Aviação global entra em novo ciclo estrutural de crescimento após recuperação da pandemia
No recorte brasileiro, os dados mostram que o País não apenas acompanha, mas reforça essa dinâmica global

Depois da crise sem precedentes provocada pela pandemia, a aviação mundial não apenas se recuperou, mas entrou em um novo ciclo estrutural de crescimento. Dados recentes de Iata, ACI-LAC e demais entidades ligadas ao setor sobre fluxo de passageiros e receitas da indústria aérea indicam que o setor alcançou um novo patamar histórico, consolidando seu papel como eixo central da conectividade global.
O volume de passageiros aéreos no mundo ilustra com clareza essa virada. Em 2019, último ano antes da crise sanitária, o setor transportou cerca de 4,5 bilhões de pessoas. A partir da retomada gradual das viagens, o crescimento levou o mercado a ultrapassar a marca de 9,8 bilhões de passageiros em 2025.

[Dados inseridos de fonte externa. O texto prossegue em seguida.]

One subsystem of Path2Models BMID000000142675, a genome-scale metabolic model of Propionibacterium propionicum (strain F0230a): 7 reactions and 4 genes.
The model assigns no subsystems; reactions are grouped by the KEGG pathway of their KEGG reaction. Arrows are two-way because the pipeline did not curate directions.

- H2O + trans-hex-2-enoyl-CoA <-> (S)-3-hydroxyhexanoyl-CoA in the intracellular. (S)-Hydroxyhexanoyl-CoA hydro-lyase (EC 4.2.1.-, 4.2.1.17, 4.2.1.74), encoded by HMPREF9154_3171.
- H2O + trans-oct-2-enoyl-CoA <-> (S)-3-hydroxyoctanoyl-CoA in the intracellular. (S)-Hydroxyoctanoyl-CoA hydro-lyase (EC 4.2.1.17, 4.2.1.74), encoded by HMPREF9154_3171.
- H2O + trans-dec-2-enoyl-CoA <-> (S)-3-hydroxydecanoyl-CoA in the intracellular. (S)-Hydroxydecanoyl-CoA hydro-lyase (EC 4.2.1.17, 4.2.1.74), encoded by HMPREF9154_3171.
- H2O + trans-dodec-2-enoyl-CoA(4-) <-> (S)-3-hydroxylauroyl-CoA in the intracellular. (S)-3-Hydroxydodecanoyl-CoA hydro-lyase (EC 4.2.1.17, 4.2.1.74), encoded by HMPREF9154_3171.
- H2O + trans-tetradec-2-enoyl-CoA <-> (S)-3-hydroxytetradecanoyl-CoA in the intracellular. (S)-3-Hydroxytetradecanoyl-CoA hydro-lyase (EC 4.2.1.17, 4.2.1.74), encoded by HMPREF9154_3171.
- H2O + (E)-hexadec-2-enoyl-CoA <-> (S)-3-hydroxypalmitoyl-CoA in the intracellular. (S)-3-Hydroxyhexadecanoyl-CoA hydro-lyase (EC 4.2.1.17, 4.2.1.74), encoded by HMPREF9154_3171.
- H2O + palmitoyl-CoA <-> H(+) + palmitate + CoA in the intracellular. Palmitoyl-CoA hydrolase (EC 3.1.2.2, 3.1.2.22), encoded by HMPREF9154_1948 or HMPREF9154_1881 or HMPREF9154_2369.

Subsystem: Fatty acid elongation
Eosinophil lysophospholipase (gene CLC, UniProt Q05315, HMDBP00070, locus 19q13.1); also called CLC, Charcot-Leyden crystal protein, Gal-10, Galectin-10, Lysolecithin acylhydrolase (part 1 of 9)

Organism: Homo sapiens
Type: enzyme
Location: Cytoplasmic granule
General function: Involved in sugar binding
Specific function: May have both lysophospholipase and carbohydrate-binding activities.
Domains: Gal-bind_lectin (PF00337)

Reactions
2-lysophosphatidylcholine + Water = Glycerophosphocholine + a carboxylate (experimental data)

Associated metabolites
Pathway: Propanoate metabolism - Salmonella enterica subsp. enterica serovar Typhimurium UK-1
KEGG pathway sej00640
Organism: Salmonella enterica subsp. enterica serovar Typhimurium UK-1 (Prokaryotes > Bacteria > Enterobacteria > Salmonella)
Class: Metabolism > Carbohydrate metabolism

## Reactions
- Propenoyl-CoA <=> 3-Hydroxypropionyl-CoA. 3-Hydroxypropionyl-CoA <=> Propenoyl-CoA + H2O (R03045, EC 4.2.1.17). Catalysed by 3-hydroxyacyl-CoA dehydrogenase / enoyl-CoA hydratase / 3-hydroxybutyryl-CoA epimerase: fadJ (STMUK_2418); 3-hydroxyacyl-CoA dehydrogenase / enoyl-CoA hydratase / 3-hydroxybutyryl-CoA epimerase / enoyl-CoA isomerase: fadB (STMUK_3967).
- 3-Oxopropanoate => Acetyl-CoA. 3-Oxopropanoate + CoA + NAD+ <=> Acetyl-CoA + CO2 + NADH + H+ (R00705, EC 1.2.1.18, 1.2.1.27). Catalysed by malonate-semialdehyde dehydrogenase (acetylating) / methylmalonate-semialdehyde dehydrogenase: STMUK_4408.
- 3-Oxopropanoate => Acetyl-CoA. 3-Oxopropanoate + CoA + NADP+ <=> Acetyl-CoA + CO2 + NADPH + H+ (R00706, EC 1.2.1.18). Catalysed by malonate-semialdehyde dehydrogenase (acetylating) / methylmalonate-semialdehyde dehydrogenase: STMUK_4408.
- Oxaloacetate + Propanoyl-CoA <=> 2-Methylcitrate. 2-Methylcitrate + CoA <=> Propanoyl-CoA + Oxaloacetate + H2O (R00931, EC 2.3.3.5). Catalysed by 2-methylcitrate synthase: prpC (STMUK_0375).
- 2-Methylcitrate => (Z)-But-2-ene-1,2,3-tricarboxylate. 2-Methylcitrate <=> (Z)-But-2-ene-1,2,3-tricarboxylate + H2O (R04424, EC 4.2.1.79). Catalysed by 2-methylcitrate dehydratase: mmgE (STMUK_0376).
- (Z)-But-2-ene-1,2,3-tricarboxylate <=> (2S,3R)-3-Hydroxybutane-1,2,3-tricarboxylate. (2S,3R)-3-Hydroxybutane-1,2,3-tricarboxylate <=> (Z)-But-2-ene-1,2,3-tricarboxylate + H2O (R04425, EC 4.2.1.99). Catalysed by aconitate hydratase 2 / 2-methylisocitrate dehydratase: acnB (STMUK_0160).
- (2S,3R)-3-Hydroxybutane-1,2,3-tricarboxylate <=> Succinate. (2S,3R)-3-Hydroxybutane-1,2,3-tricarboxylate <=> Pyruvate + Succinate (R00409, EC 4.1.3.30). Catalysed by methylisocitrate lyase: prpB (STMUK_0374).
- Propanoyl-CoA <=> Propionyladenylate. Propionyladenylate + CoA <=> AMP + Propanoyl-CoA (R00926, EC 6.2.1.1, 6.2.1.17). Catalysed by acetyl-CoA synthetase: acs (STMUK_4260); propionyl-CoA synthetase: prpE (STMUK_0377).
- Propionyladenylate <=> Propanoate. ATP + Propanoate <=> Diphosphate + Propionyladenylate (R01354, EC 6.2.1.1, 6.2.1.17). Catalysed by acetyl-CoA synthetase: acs; propionyl-CoA synthetase: prpE.
- Propanoyl phosphate <=> Propanoyl-CoA. Propanoyl-CoA + Orthophosphate <=> Propanoyl phosphate + CoA (R00921, EC 2.3.1.222, 2.3.1.8). Catalysed by phosphate acetyltransferase: pta (STMUK_2368); phosphate propanoyltransferase: pduL (STMUK_2077).
- 2-Oxobutanoate <=> Propanoyl-CoA. 2-Oxobutanoate + CoA <=> Propanoyl-CoA + Formate (R06987, EC 2.3.1.54). Catalysed by formate C-acetyltransferase: tdcE (STMUK_3230), pflB (STMUK_0939).
- Enzyme N6-(dihydrolipoyl)lysine => Enzyme N6-(lipoyl)lysine. Enzyme N6-(dihydrolipoyl)lysine + NAD+ <=> Enzyme N6-(lipoyl)lysine + NADH + H+ (R07618, EC 1.8.1.4). Catalysed by dihydrolipoyl dehydrogenase: lpdA (STMUK_0156).
- Propanoate <=> Propanoyl phosphate. ATP + Propanoate <=> ADP + Propanoyl phosphate (R01353, EC 2.7.2.1, 2.7.2.15). Catalysed by acetate kinase: ackA (STMUK_2367); propionate kinase: tdcD (STMUK_3231); propionate kinase: pduW (STMUK_2087).
- Propenoyl-CoA => Propanoyl-CoA. Propanoyl-CoA + NADP+ <=> Propenoyl-CoA + NADPH + H+ (R00919, EC 1.3.1.-). Catalysed by acrylyl-CoA reductase (NADPH): yhdH (STMUK_3362).
- beta-Alanine <=> 3-Oxopropanoate. beta-Alanine + 2-Oxoglutarate <=> 3-Oxopropanoate + L-Glutamate (R00908, EC 2.6.1.19). Catalysed by 4-aminobutyrate aminotransferase / (S)-3-amino-2-methylpropionate transaminase / 5-aminovalerate transaminase: gabT (STMUK_2780).
- Acetyl-CoA => Malonyl-CoA. ATP + Acetyl-CoA + HCO3- <=> ADP + Orthophosphate + Malonyl-CoA (R00742, EC 6.4.1.2). Catalysed by acetyl-CoA carboxylase, biotin carboxylase subunit: accC (STMUK_3366); acetyl-CoA carboxylase carboxyl transferase subunit alpha: accA (STMUK_0234); acetyl-CoA carboxylase carboxyl transferase subunit beta: accD (STMUK_2396); acetyl-CoA carboxylase biotin carboxyl carrier protein: accB (STMUK_3365).
- (S)-Methylmalonate semialdehyde => Propanoyl-CoA. (S)-Methylmalonate semialdehyde + CoA + NAD+ <=> Propanoyl-CoA + CO2 + NADH + H+ (R00935, EC 1.2.1.27). Catalysed by malonate-semialdehyde dehydrogenase (acetylating) / methylmalonate-semialdehyde dehydrogenase: STMUK_4408.
- Succinate <=> Succinyl-CoA. ATP + Succinate + CoA <=> ADP + Orthophosphate + Succinyl-CoA (R00405, EC 6.2.1.5). Catalysed by succinyl-CoA synthetase alpha subunit: sucD (STMUK_0745); succinyl-CoA synthetase beta subunit: sucC (STMUK_0744).
- Glycerone phosphate => Methylglyoxal. Glycerone phosphate <=> Methylglyoxal + Orthophosphate (R01016, EC 4.2.3.3). Catalysed by methylglyoxal synthase: mgsA (STMUK_1045).
- Methylglyoxal => Hydroxyacetone. Methylglyoxal + NADPH + H+ <=> Hydroxyacetone + NADP+ (R02528, EC 1.1.1.-). Catalysed by NADP-dependent alcohol dehydrogenase: yqhD (STMUK_3152).
- Hydroxyacetone => Propane-1,2-diol. Propane-1,2-diol + NAD+ <=> Hydroxyacetone + NADH + H+ (R10717, EC 1.1.1.6). Catalysed by glycerol dehydrogenase: gldA (STMUK_3514), gldA (STMUK_4094).
- Propane-1,2-diol <=> (S)-Lactaldehyde. Propane-1,2-diol + NAD+ <=> (S)-Lactaldehyde + NADH + H+ (R02257, EC 1.1.1.77). Catalysed by lactaldehyde reductase: fucO (STMUK_2961).
- (S)-Lactaldehyde <=> Methylglyoxal. (S)-Lactaldehyde + NAD+ <=> Methylglyoxal + NADH + H+ (R10715, EC 1.1.1.6). Catalysed by glycerol dehydrogenase: gldA.
- Propane-1,2-diol => Propanal. Propane-1,2-diol <=> Propanal + H2O (R02376, EC 4.2.1.28). Catalysed by propanediol dehydratase large subunit: pduC (STMUK_2070); propanediol dehydratase medium subunit: pduD (STMUK_2071); propanediol dehydratase small subunit: pduE (STMUK_2072).
- Propanal => Propane-1-ol. Propane-1-ol + NAD+ <=> Propanal + NADH + H+ (R02377, EC 1.1.1.202). Catalysed by 1-propanol dehydrogenase: pduQ (STMUK_2082).
- Propanal => Propanoyl-CoA. Propanal + NAD+ + CoA <=> Propanoyl-CoA + NADH + H+ (R09097, EC 1.2.1.87). Catalysed by propionaldehyde dehydrogenase: pduP (STMUK_2081).

## Modules complete in this genome
- Methylcitrate cycle (M00982)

Com projeções ainda mais elevadas em 2026, o movimento é tratado como a consolidação de um novo nível estrutural de uso do transporte aéreo. O avanço envolve fatores como a retomada do turismo internacional, a maior integração econômica entre regiões e o papel cada vez mais estratégico da aviação como infraestrutura essencial para cadeias globais de valor, negócios e mobilidade de pessoas.
Brasil acompanha e reforça a tendência

No recorte brasileiro, os dados mostram que o País não apenas acompanha, mas reforça essa dinâmica global. Após a forte retração observada no período pós-pandemia, o número de passageiros internacionais voltou a crescer de forma consistente a partir de 2023.
Em 2024 e 2025, por exemplo, Brasil registra recordes sucessivos no fluxo internacional, refletindo a ampliação da conectividade aérea e o fortalecimento da malha de voos para destinos estratégicos. O desempenho está ligado à retomada do Turismo receptivo, ao aumento de assentos em rotas internacionais e à expansão do papel do Brasil como hub relevante para viagens de lazer e negócios na América Latina.
Crescimento com maturidade econômica

Além do aumento no número de passageiros, a evolução das receitas reforça a leitura de um setor mais sólido e maduro. As projeções indicam que a indústria aérea global deve ultrapassar a marca de US$ 1 trilhão em faturamento, resultado associado a ganhos de eficiência operacional, melhor gestão de capacidade, uso mais intensivo de tecnologia e modelos de negócios mais resilientes.
Esse crescimento financeiro sugere um setor mais preparado para enfrentar desafios históricos, como volatilidade de custos, exigências ambientais, pressões regulatórias e necessidade de investimentos constantes em frota e infraestrutura. Ao mesmo tempo, aponta para uma aviação mais disciplinada do ponto de vista econômico, com foco em rentabilidade e sustentabilidade de longo prazo.
Os dados e insights foram compartilhados por Tomé Franca, secretário executivo do Ministério de Portos e Aeroportos.